Did Bipolar Disorder Kill Kurt Cobain?

He Should’ve Taken Lithium, Not Heroin. Kurt Cobain’s Suicide 20 Years Later

What if Kurt Cobain took Lithium instead of heroin? Would he still be alive today? Would it have stifled his creativity? Or maybe enhanced it? Would Nirvana be as great if it continued beyond “In Utero”?

It’s quite possible that one of the reasons Nirvana is so phenomenal is that the band’s lifespan was only long enough to create three albums and a B-sides record. “It’s better to burn out than to fade away,” Kurt infamously wrote in his suicide note, quoting Neil Young.

It’s a little known fact that Kurt Cobain was bipolar. Bipolar artistic figures abound in history. From Edgar Allen Poe to Vincent Van Gogh, Jimi Hendrix to Amy Winehouse. All of them self-medicating bipolar addicts, and all of them died 40 or younger.

We will never know the answers to the above questions, but it is credibly and anecdotally documented that Kurt Cobain was bipolar. There was a monster inside his brain. A monster called manic depression.

Cobain experienced the intense highs and extreme lows of bipolar disorder a.k.a. manic depression. His song “Lithium” describes bipolar to a T, down to the titular drug used to treat manic depression. It runs the gamut from happiness to apathy to sadness, sometimes within the same sentence. However, there is no evidence that Kurt actually took Lithium.

Kurt Cobain was diagnosed with ADD at a young age, and with bipolar thereafter, according to an interview with Kurt’s cousin Bev Cobain. Bev Cobain is a registered nurse with a background working in mental health. Her books include “Dying to Be Free: A Healing Guide for Families After a Suicide,” and “When Nothing Matters Anymore: A Survival Guide for Depressed Teens.”
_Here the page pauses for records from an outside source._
Pathway: Metabolic pathways - Metabacillus dongyingensis (part 3 of 9)
KEGG pathway mdg01100
Organism: Metabacillus dongyingensis (Prokaryotes > Bacteria > Bacilli > Metabacillus)

Siroheme biosynthesis, glutamyl-tRNA => siroheme (module M00846, complete in this genome):
Step 6: Uroporphyrinogen III <=> Precorrin 2. 2 S-Adenosyl-L-methionine + Uroporphyrinogen III <=> 2 S-Adenosyl-L-homocysteine + Precorrin 2 (R03194, EC 2.1.1.107). Catalysed by uroporphyrin-III C-methyltransferase: cobA (K8L98_03355), cobA (K8L98_10685), cobA (K8L98_13670).
Step 7: Precorrin 2 <=> Sirohydrochlorin. Precorrin 2 + NAD+ <=> Sirohydrochlorin + NADH + H+ (R03947, EC 1.3.1.76). Catalysed by precorrin-2 dehydrogenase: K8L98_10695.
Step 8: Sirohydrochlorin <=> Siroheme. Siroheme + 2 H+ <=> Fe2+ + Sirohydrochlorin (R02864, EC 4.99.1.4). Catalysed by sirohydrochlorin ferrochelatase: K8L98_10690.

PreQ1 biosynthesis, GTP => 7-Aminomethyl-7-deazaguanine (module M00988, complete in this genome):
Step 1: GTP <=> Formamidopyrimidine nucleoside triphosphate. Reaction R00428 (folE, folE2), as in step 1 of module M00126.
Step 2: Formamidopyrimidine nucleoside triphosphate <=> 2,5-Diaminopyrimidine nucleoside triphosphate. Reaction R05046 (folE, folE2), as in step 2 of module M00126.
Step 3: 2,5-Diaminopyrimidine nucleoside triphosphate <=> 2,5-Diamino-6-(5'-triphosphoryl-3',4'-trihydroxy-2'-oxopentyl)-amino-4-oxopyrimidine. Reaction R05048 (folE, folE2), as in step 3 of module M00126.
Step 4: 2,5-Diamino-6-(5'-triphosphoryl-3',4'-trihydroxy-2'-oxopentyl)-amino-4-oxopyrimidine <=> 7,8-Dihydroneopterin 3'-triphosphate. Reaction R04639 (folE, folE2), as in step 4 of module M00126.
Step 5: 7,8-Dihydroneopterin 3'-triphosphate <=> 6-Carboxy-5,6,7,8-tetrahydropterin. 7,8-Dihydroneopterin 3'-triphosphate + H2O <=> 6-Carboxy-5,6,7,8-tetrahydropterin + Acetaldehyde + Triphosphate (R09959, EC 4.1.2.50). Catalysed by 6-pyruvoyltetrahydropterin/6-carboxytetrahydropterin synthase: queD (K8L98_09110).
Step 6: 6-Carboxy-5,6,7,8-tetrahydropterin <=> 7-Carboxy-7-carbaguanine. 6-Carboxy-5,6,7,8-tetrahydropterin <=> 7-Carboxy-7-carbaguanine + Ammonia (R10002, EC 4.3.99.3). Catalysed by 7-carboxy-7-deazaguanine synthase: queE (K8L98_09115).
Step 7: 7-Carboxy-7-carbaguanine <=> 7-Cyano-7-carbaguanine. 2 ATP + Ammonia + 7-Carboxy-7-carbaguanine <=> 2 AMP + 2 Diphosphate + 7-Cyano-7-carbaguanine (R09978, EC 6.3.4.20). Catalysed by 7-cyano-7-deazaguanine synthase: queC (K8L98_09105).
Step 8: 7-Cyano-7-carbaguanine <=> 7-Aminomethyl-7-carbaguanine. 7-Aminomethyl-7-carbaguanine + 2 NADP+ <=> 7-Cyano-7-carbaguanine + 2 NADPH + 2 H+ (R07605, EC 1.7.1.13). Catalysed by 7-cyano-7-deazaguanine reductase: queF (K8L98_09120).

Shikimate pathway, phosphoenolpyruvate + erythrose-4P => chorismate (module M00022, complete in this genome):
Step 1: Phosphoenolpyruvate + D-Erythrose 4-phosphate <=> 2-Dehydro-3-deoxy-D-arabino-heptonate 7-phosphate. Phosphoenolpyruvate + D-Erythrose 4-phosphate + H2O <=> 2-Dehydro-3-deoxy-D-arabino-heptonate 7-phosphate + Orthophosphate (R01826, EC 2.5.1.54). Catalysed by 3-deoxy-7-phosphoheptulonate synthase / chorismate mutase: K8L98_04895, K8L98_19395.
Step 2: 2-Dehydro-3-deoxy-D-arabino-heptonate 7-phosphate <=> 3-Dehydroquinate. 2-Dehydro-3-deoxy-D-arabino-heptonate 7-phosphate <=> 3-Dehydroquinate + Orthophosphate (R03083, EC 4.2.3.4). Catalysed by 3-dehydroquinate synthase: aroB (K8L98_16470).
Step 3: 3-Dehydroquinate <=> 3-Dehydroshikimate. 3-Dehydroquinate <=> 3-Dehydroshikimate + H2O (R03084, EC 4.2.1.10). Catalysed by 3-dehydroquinate dehydratase II: aroQ (K8L98_17405).
Step 4: 3-Dehydroshikimate <=> Shikimate. Shikimate + NADP+ <=> 3-Dehydroshikimate + NADPH + H+ (R02413, EC 1.1.1.25). Catalysed by shikimate dehydrogenase: aroE (K8L98_18075).
Step 5: Shikimate <=> Shikimate 3-phosphate. ATP + Shikimate <=> ADP + Shikimate 3-phosphate (R02412, EC 2.7.1.71). Catalysed by shikimate kinase: K8L98_17515.
Step 6: Shikimate 3-phosphate <=> 5-O-(1-Carboxyvinyl)-3-phosphoshikimate. Phosphoenolpyruvate + Shikimate 3-phosphate <=> Orthophosphate + 5-O-(1-Carboxyvinyl)-3-phosphoshikimate (R03460, EC 2.5.1.19). Catalysed by 3-phosphoshikimate 1-carboxyvinyltransferase: aroA (K8L98_16420).
Step 7: 5-O-(1-Carboxyvinyl)-3-phosphoshikimate <=> Chorismate. 5-O-(1-Carboxyvinyl)-3-phosphoshikimate <=> Chorismate + Orthophosphate (R01714, EC 4.2.3.5). Catalysed by chorismate synthase: aroC (K8L98_04845), aroC (K8L98_16475).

Kurt Cobain’s depression is clear as purified spring water. There are lyrics like “I miss the comfort in being sad,” (“Frances Farmer”) to “I think I’m dumb” (“Dumb”) to the down-in-the-dumps yearning for a better life in “Pennyroyal Tea” (“Distill the life that’s inside of me”).
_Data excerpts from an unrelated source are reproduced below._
One subsystem of Lactobacillus brevis strain G101 (Tjmoutinho/Lactobacillus), a genome-scale metabolic model of Levilactobacillus brevis: 4 reactions and 5 genes.
The model file names no subsystems; reactions are grouped by the subsystem or pathway that their identifiers have in BiGG, VMH, KEGG or MetaCyc.

1. Palmitoyl-CoA:retinol O-acyltransferase, EC 2.3.1.76
   Palmitoyl-CoA + Retinol <=> CoA + Retinol palmitate  (cytosol)
   Genes: 1580__SBML_DOTqSBML_DOT__peg_._681

2. Acyl-CoA:retinol O-acyltransferase, EC 2.3.1.76
   Retinol + Acyl-CoA <=> CoA + H+ + Retinyl ester  (cytosol)
   Genes: 1580__SBML_DOTqSBML_DOT__peg_._681

3. Retinol:NAD+ oxidoreductase, EC 1.1.1.1, 1.1.1.105
   NAD + Retinol <=> NADH + H+ + Retinal  (cytosol)
   Genes: 1580__SBML_DOTqSBML_DOT__peg_._110 or 1580__SBML_DOTqSBML_DOT__peg_._1119 or 1580__SBML_DOTqSBML_DOT__peg_._253 or 1580__SBML_DOTqSBML_DOT__peg_._964

4. Palmitoyl-CoA:retinol O-acyltransferase, EC 2.3.1.76
   Palmitoyl-CoA + 11-cis-Retinol <=> CoA + 11-cis-Retinyl palmitate  (cytosol)
   Genes: 1580__SBML_DOTqSBML_DOT__peg_._681

Genes: 1580__SBML_DOTqSBML_DOT__peg_._681, 1580__SBML_DOTqSBML_DOT__peg_._110, 1580__SBML_DOTqSBML_DOT__peg_._1119, 1580__SBML_DOTqSBML_DOT__peg_._253, 1580__SBML_DOTqSBML_DOT__peg_._964

Subsystem: Retinol metabolism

Then there’s “Radio Friendly Unit Shifter” with its chorus: “What is wrong with me?” (x4) and the verse line “bipolar opposites attract.”

Kurt Cobain reportedly would go into maniacal work tears, writing songs with lyrical motifs and song patterns that are decidedly bipolar. There are nonsensical lyrics. When someone is manic, they make strange word associations and many misbehave creatively. Case in point Nirvana’s most popular single “Smells Like Teen Spirit” – “a mulatto, an albino, a mosquito, my libido.”
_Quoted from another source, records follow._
Cardiolipin Biosynthesis CL(i-13:0/i-12:0/i-21:0/i-12:0) (SMP0057159, PW058080)

Organism: Homo sapiens
Category: Disease

Description
Cardiolipin (CL) is an important component of the inner mitochondrial membrane where it constitutes about 20% of the total lipid composition. It is essential for the optimal function of numerous enzymes that are involved in mitochondrial energy metabolism. (Wikipedia) Cardiolipin biosynthesis occurs mainly in the mitochondria, but there also exists an alternative synthesis route for CDP-diacylglycerol that takes place in the endoplasmic reticulum. This second route may supplement this pathway. All membrane-localized enzymes are coloured dark green in the image. First, dihydroxyacetone phosphate (or glycerone phosphate) from glycolysis is used by the cytosolic enzyme glycerol-3-phosphate dehydrogenase [NAD(+)] to synthesize sn-glycerol 3-phosphate. Second, the mitochondrial outer membrane enzyme glycerol-3-phosphate acyltransferase esterifies an acyl-group to the sn-1 position of sn-glycerol 3-phosphate to form 1-acyl-sn-glycerol 3-phosphate (lysophosphatidic acid or LPA). Third, the enzyme 1-acyl-sn-glycerol-3-phosphate acyltransferase converts LPA into phosphatidic acid (PA or 1,2-diacyl-sn-glycerol 3-phosphate) by esterifying an acyl-group to the sn-2 position of the glycerol backbone. PA is then transferred to the inner mitochondrial membrane to continue cardiolipin synthesis. Fourth, magnesium-dependent phosphatidate cytidylyltransferase catalyzes the conversion of PA into CDP-diacylglycerol. Fifth, CDP-diacylglycerol--glycerol-3-phosphate 3-phosphatidyltransferase synthesizes phosphatidylglycerophosphate (PGP). Sixth, phosphatidylglycerophosphatase and protein-tyrosine phosphatase dephosphorylates PGP to form phosphatidylglycerol (PG). Last, cardiolipin synthase catalyzes the synthesis of cardiolipin by transferring a phosphatidyl group from a second CDP-diacylglycerol to PG. It requires a divalent metal cation cofactor. Newly synthesized cardiolipins undergo remodeling, a process carried out by the enzyme tafazzin. A mutated tafazzin gene disrupts this post-synthetic remodeling and causes Barth syndrome (BTHS), an X-linked human disease (PMID: 16973164). BTHS patients seem to lack acyl specificity and consequently, many potential cardiolipin species can exist (PMID: 16226238).

Reactions
1. NADH + Dihydroxyacetone phosphate + Hydrogen Ion => NAD + Glycerol 3-phosphate; catalysed by Glycerol-3-phosphate dehydrogenase [NAD(+)], cytoplasmic (GPD1)
2. Isotridecanoyl-CoA + Glycerol 3-phosphate => Coenzyme A + LPA(i-13:0/0:0); catalysed by Glycerol-3-phosphate acyltransferase 1, mitochondrial (GPAM)
3. LPA(i-13:0/0:0) + Isododecanoyl-CoA => Coenzyme A + PA(i-13:0/i-12:0); catalysed by 1-acyl-sn-glycerol-3-phosphate acyltransferase epsilon (AGPAT5)
4. Cytidine triphosphate + PA(i-13:0/i-12:0) => CDP-DG(i-13:0/i-12:0) + Pyrophosphate; catalysed by Phosphatidate cytidylyltransferase 2 (CDS2); EC 2.7.7.41
5. CDP-DG(i-13:0/i-12:0) + Glycerol 3-phosphate => Cytidine monophosphate + PGP(i-13:0/i-12:0); catalysed by CDP-diacylglycerol--glycerol-3-phosphate 3-phosphatidyltransferase, mitochondrial (PGS1); EC 2.7.8.5
6. Water + PGP(i-13:0/i-12:0) => PG(i-13:0/i-12:0) + Phosphate; catalysed by Phosphatidylglycerophosphatase and protein-tyrosine phosphatase 1 (PTPMT1)
7. CDP-DG(i-21:0/i-12:0) + PG(i-13:0/i-12:0) => Cytidine monophosphate + CL(i-13:0/i-12:0/i-21:0/i-12:0); catalysed by Cardiolipin synthase (CRLS1)

Linked pathways
Glycolysis via Dihydroxyacetone phosphate

Proteins
Phosphatidate cytidylyltransferase 2 (CDS2, O95674); Cardiolipin synthase (CRLS1, Q9UJA2); CDP-diacylglycerol--glycerol-3-phosphate 3-phosphatidyltransferase, mitochondrial (PGS1, Q32NB8); Glycerol-3-phosphate acyltransferase 1, mitochondrial (GPAM, Q9HCL2); Glycerol-3-phosphate dehydrogenase [NAD(+)], cytoplasmic (GPD1, P21695); Phosphatidylglycerophosphatase and protein-tyrosine phosphatase 1 (PTPMT1, Q8WUK0); 1-acyl-sn-glycerol-3-phosphate acyltransferase epsilon (AGPAT5, Q9NUQ2)

Metabolites
CDP-DG(i-13:0/i-12:0); CDP-DG(i-21:0/i-12:0); CL(i-13:0/i-12:0/i-21:0/i-12:0); Coenzyme A; Cytidine monophosphate; Cytidine triphosphate; Dihydroxyacetone phosphate; Glycerol 3-phosphate; Hydrogen Ion; Isododecanoyl-CoA; Isotridecanoyl-CoA; LPA(i-13:0/0:0); NAD; NADH; PA(i-13:0/i-12:0); PG(i-13:0/i-12:0); PGP(i-13:0/i-12:0); Phosphate; Pyrophosphate; Water

References
PMID 16678169, PMID 21173190, PMID 22409430, PMID 18238778, PMID 16460752, PMID 24549054, PMID 7772607, PMID 14702039, PMID 17974005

Even the sound of Nirvana – subdued verses and big, loud choruses drifts between two poles.

Could it be that Kurt didn’t want Lithium to destroy his creativity? And that’s why he turned to heroin? Quite possibly.

About 56 percent of individuals with bipolar had experienced drug or alcohol addiction during their lifetime, according to the American Journal of Managed Care. And one in five bipolar people successfully commit suicide, according to the Depression and Bipolar Support Alliance.

Kurt Cobain was a troubled bipolar musical genius who didn’t have to pass. Despite his ubiquitous mantra “I hate myself and I want to die,” he could’ve survived if only he succumbed to good ol’ fashioned psychiatric treatment.